Text mining of the figure suggests these Homo sapiens genes: HNRNPA1, FASTK, EGFR
Text mining of the figure suggests these Mus musculus genes: Hnrnpa1, Fastk, Egfr

Caption: Both internal and external signals can influence alternative splicing through post-transcriptional modification of specific splicing regulators as illustrated, which may modulate both protein–protein and protein–RNA interactions to produce a network response to affect many regulated splicing events. In terms of signal transduction pathways, the SR protein system seems to have a dedicated pathway through SR protein kinases (SRPKs) and CDC-like kinases (CLKs) in the cytoplasm and the nucleus, respectively. These kinases are responsible for controlling the phosphorylation state of SR proteins to modulate their activities in splicing. Various phosphatases may be also involved to antagonize the activity of these splicing kinases. EGFR, epidermal growth factor receptor; FASTK, Fas-activated serine/threonine kinase; GSK3, glycogen synthase kinase 3; hnRNP A1, heterogeneous nuclear ribonucleoprotein A1; IGFR, insulin-like growth factor receptor; MAPK, mitogen-activated protein kinase; p38 is a MAPK involved in the DNA damage response; Pol II, RNA polymerase II; PSF, PTB (polypyrimidine-tract binding protein)-associated splicing factor; RBP, RNA-binding protein; TCR, T cell receptor; TIA 1, nucleolysin TIA 1 isoform p40; TNFL6, tumour necrosis factor ligand superfamily member 6 (also known as FasL).
Paper: Context-dependent control of alternative splicing by RNA-binding proteins. Xiang-Dong Fu, et al. Nat Rev Genet. ;15(10):689-701. PMC4440546, F5
Pathway figure: Context-dependent control of alternative splicing by RNA-binding proteins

* * * *

## WHAT TO DO
Each line of the data that holds the word "suggests" should be copied.

## SOLUTION TO THIS TASK
Text mining of the figure suggests these Homo sapiens genes: HNRNPA1, FASTK, EGFR
Text mining of the figure suggests these Mus musculus genes: Hnrnpa1, Fastk, Egfr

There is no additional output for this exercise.